5. Specific Causation
The plaintiffs next object to several of Dr. Feagins's specific causation opinions on the grounds that they are unreliable. I will address each objection in turn.
The plaintiffs begin by challenging the reliability of all of Dr. Feagins's specific causation opinions, arguing such opinions are unreliable because Dr. Feagins's expert testimony was prepared solely for the purposes of litigation. The plaintiffs, however, do not point to any specific opinion that is unreliable for this reason. As long as expert testimony is otherwise reliable, I will not exclude it on the sole basis that the opinions arose during litigation. See Tyree v. Bos. Sci. Corp., 54 F. Supp. 3d at 518; and Daubert v. Merrell Dow Pharm., Inc., 43 F.3d 1311, 1317 (9th Cir.1995) ("That an expert testifies for money does not necessarily cast doubt on the reliability of his testimony, as few experts appear in court merely as an eleemosynary gesture."). Thus, the plaintiffs' motion is DENIED on this point.
Next, the plaintiffs challenge opinions that Dr. Feagins makes regarding whether a pinching sensation that Ms. Flandro felt in her bladder was a symptom laid out in the DFU. As explained above, Dr. Feagins is not qualified to opine on the DFU. Thus, I need not determine the reliability of these specific opinions to exclude them. Accordingly, to the extent that Dr. Feagins's specific causation opinions relate to the DFU, such opinions are EXCLUDED.
Finally, the plaintiffs argue that Dr. Feagins's specific causation opinions should be excluded because Dr. Feagins conducted an improper differential diagnosis, wrongly ruled out alternative causes, and provided unreliable opinions.

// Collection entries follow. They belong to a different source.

Tricarboxylic acid cycle in Flavobacterium tibetense

Class: Carbohydrate metabolism. Proteins placed by automatic annotation (unreviewed entries).

Sub-pathway: (S)-malate from fumarate
Step 1 of 1: fumarate hydratase (EC 4.2.1.2). Genes: fumC (DPN68_06220, A0A365P252)
  (S)-malate = fumarate + H2O [RHEA:12460]

Sub-pathway: isocitrate from oxaloacetate
Step 1 of 2: citrate synthase (unknown stereospecificity) (EC 2.3.3.16); citrate (Si)-synthase (EC 2.3.3.1). Genes: gltA (DPN68_09405, A0A365P085)
  oxaloacetate + acetyl-CoA + H2O = citrate + CoA + H(+) [RHEA:16845]
Step 2 of 2: aconitate hydratase (EC 4.2.1.3). Genes: DPN68_03440 (A0A365P3W2)
  citrate = D-threo-isocitrate [RHEA:10336]

Sub-pathway: succinate from succinyl-CoA (ligase route)
Step 1 of 1: succinate--CoA ligase (ADP-forming) (EC 6.2.1.5); succinate--CoA ligase (GDP-forming) (EC 6.2.1.4). Genes: sucD (DPN68_09935, A0A365P021), sucC (DPN68_09150, A0A365P0U1)
  succinate + ATP + CoA = succinyl-CoA + ADP + phosphate [RHEA:17661]
  GTP + succinate + CoA = succinyl-CoA + GDP + phosphate [RHEA:22120]
Tricarboxylic acid cycle in Limihaloglobus sulfuriphilus

Class: Carbohydrate metabolism. Proteins placed by automatic annotation (unreviewed entries).

Sub-pathway: isocitrate from oxaloacetate
Step 1 of 2: citrate synthase (unknown stereospecificity) (EC 2.3.3.16); citrate (Si)-synthase (EC 2.3.3.1). Genes: gltA (SMSP2_02113, A0A1Q2MGA5)
  oxaloacetate + acetyl-CoA + H2O = citrate + CoA + H(+) [RHEA:16845]
Step 2 of 2: aconitate hydratase (EC 4.2.1.3). Genes: dmdA_1 (SMSP2_00062, A0A1Q2MAL9)
  citrate = D-threo-isocitrate [RHEA:10336]
Organism: Kocuria turfanensis. Proteins placed by automatic annotation (unreviewed entries).

Sub-pathway: succinyl-CoA from 2-oxoglutarate (dehydrogenase route)
Step 1 of 1: dihydrolipoyllysine-residue succinyltransferase (EC 2.3.1.61); oxoglutarate dehydrogenase (succinyl-transferring) (EC 1.2.4.2). Genes: kgd (KTU01_01630, A0A512I8N6)
  N(6)-[(R)-dihydrolipoyl]-L-lysyl-[protein] + succinyl-CoA = N(6)-[(R)-S(8)-succinyldihydrolipoyl]-L-lysyl-[protein] + CoA [RHEA:15213]
  N(6)-[(R)-lipoyl]-L-lysyl-[protein] + 2-oxoglutarate + H(+) = N(6)-[(R)-S(8)-succinyldihydrolipoyl]-L-lysyl-[protein] + CO2 [RHEA:12188]

Sub-pathway: succinate from succinyl-CoA (ligase route)
Step 1 of 1: succinate--CoA ligase (ADP-forming) (EC 6.2.1.5); succinate--CoA ligase (GDP-forming) (EC 6.2.1.4). Genes: sucC (KTU01_20020, A0A512IDV9), sucD (KTU01_20030, A0A512IDW0)
  succinate + ATP + CoA = succinyl-CoA + ADP + phosphate [RHEA:17661]
  GTP + succinate + CoA = succinyl-CoA + GDP + phosphate [RHEA:22120]

Sub-pathway: fumarate from succinate (eukaryal route)
Step 1 of 1: succinate dehydrogenase (EC 1.3.5.1). Genes: sdhA (KTU01_20540, A0A512IE21)
  a quinone + succinate = fumarate + a quinol [RHEA:40523]

Sub-pathway: (S)-malate from fumarate
Step 1 of 1: fumarate hydratase (EC 4.2.1.2). Genes: fumC (KTU01_29020, A0A512IGE5)
  (S)-malate = fumarate + H2O [RHEA:12460]

Sub-pathway: oxaloacetate from (S)-malate (quinone route)
Step 1 of 1: malate dehydrogenase (quinone) (EC 1.1.5.4). Genes: mqo (KTU01_02310, A0A512I8T0)
  (S)-malate + a quinone = a quinol + oxaloacetate [RHEA:46012]

Sub-pathway: isocitrate from oxaloacetate
Step 1 of 2: citrate synthase (unknown stereospecificity) (EC 2.3.3.16); citrate (Si)-synthase (EC 2.3.3.1). Genes: gltA (KTU01_00600, A0A512I8F0), KTU01_21510 (A0A512IEA8)
  oxaloacetate + acetyl-CoA + H2O = citrate + CoA + H(+) [RHEA:16845]
Step 2 of 2: aconitate hydratase (EC 4.2.1.3). Genes: acnA (KTU01_24810, A0A512IFB1)
  citrate = D-threo-isocitrate [RHEA:10336]

Pathway: tricarboxylic acid cycle (carbohydrate metabolism) in Kocuria turfanensis.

BSC contends that Dr. Feagins's specific causation opinions are based on reliable facts and data. Dr. Feagins's report illustrated he conducted an adequate differential diagnosis and considered available medical records and the relevant scientific and medical literature. The plaintiffs' objections to Dr. Feagins's expert testimony, while valid for challenging the weight of Dr. Feagins's opinions on cross-examination, do not form a sufficient basis for excluding his opinions. Therefore, I DENY the plaintiffs' motion on these points.
In short, the plaintiffs' Motion to Exclude the Opinions and Testimony of Dr. Feagins is GRANTED in part; DENIED in part; and RESERVED in part.
F. Ricardo Caraballo, M.D. Dr. Caraballo is a board-certified urogynecologist whose practice focuses on female pelvic medicine and reconstructive surgery. Dr. Caraballo has extensive experience implanting and removing pelvic mesh devices used for the treatment of SUI.
1. Safety and Efficacy
The plaintiffs first argue that Dr. Caraballo's opinions on the safety and efficacy of the Advantage sling should be excluded because they are not supported by the available medical and scientific literature. According to the plaintiffs, Dr. Caraballo's opinions should be excluded because Dr. Caraballo was unable to cite to a single study that compared the Advantage to other polypropylene retropubic slings. According to Dr. Caraballo's deposition testimony, however, he states that no study specifically compares the Advantage to other polypropylene meshes. Caraballo Dep. 62:14-64:21, Jan. 10, 2015. Dr. Caraballo cited to numerous scientific articles and studies to support his contention that polypropylene mesh slings are generally safe and efficacious. To the extent that Dr. Caraballo is unable to provide scholarship directly comparing the safety and efficacy of the Advantage to that of other mesh devices, such matters go to the weight of his opinion, not its admissibility.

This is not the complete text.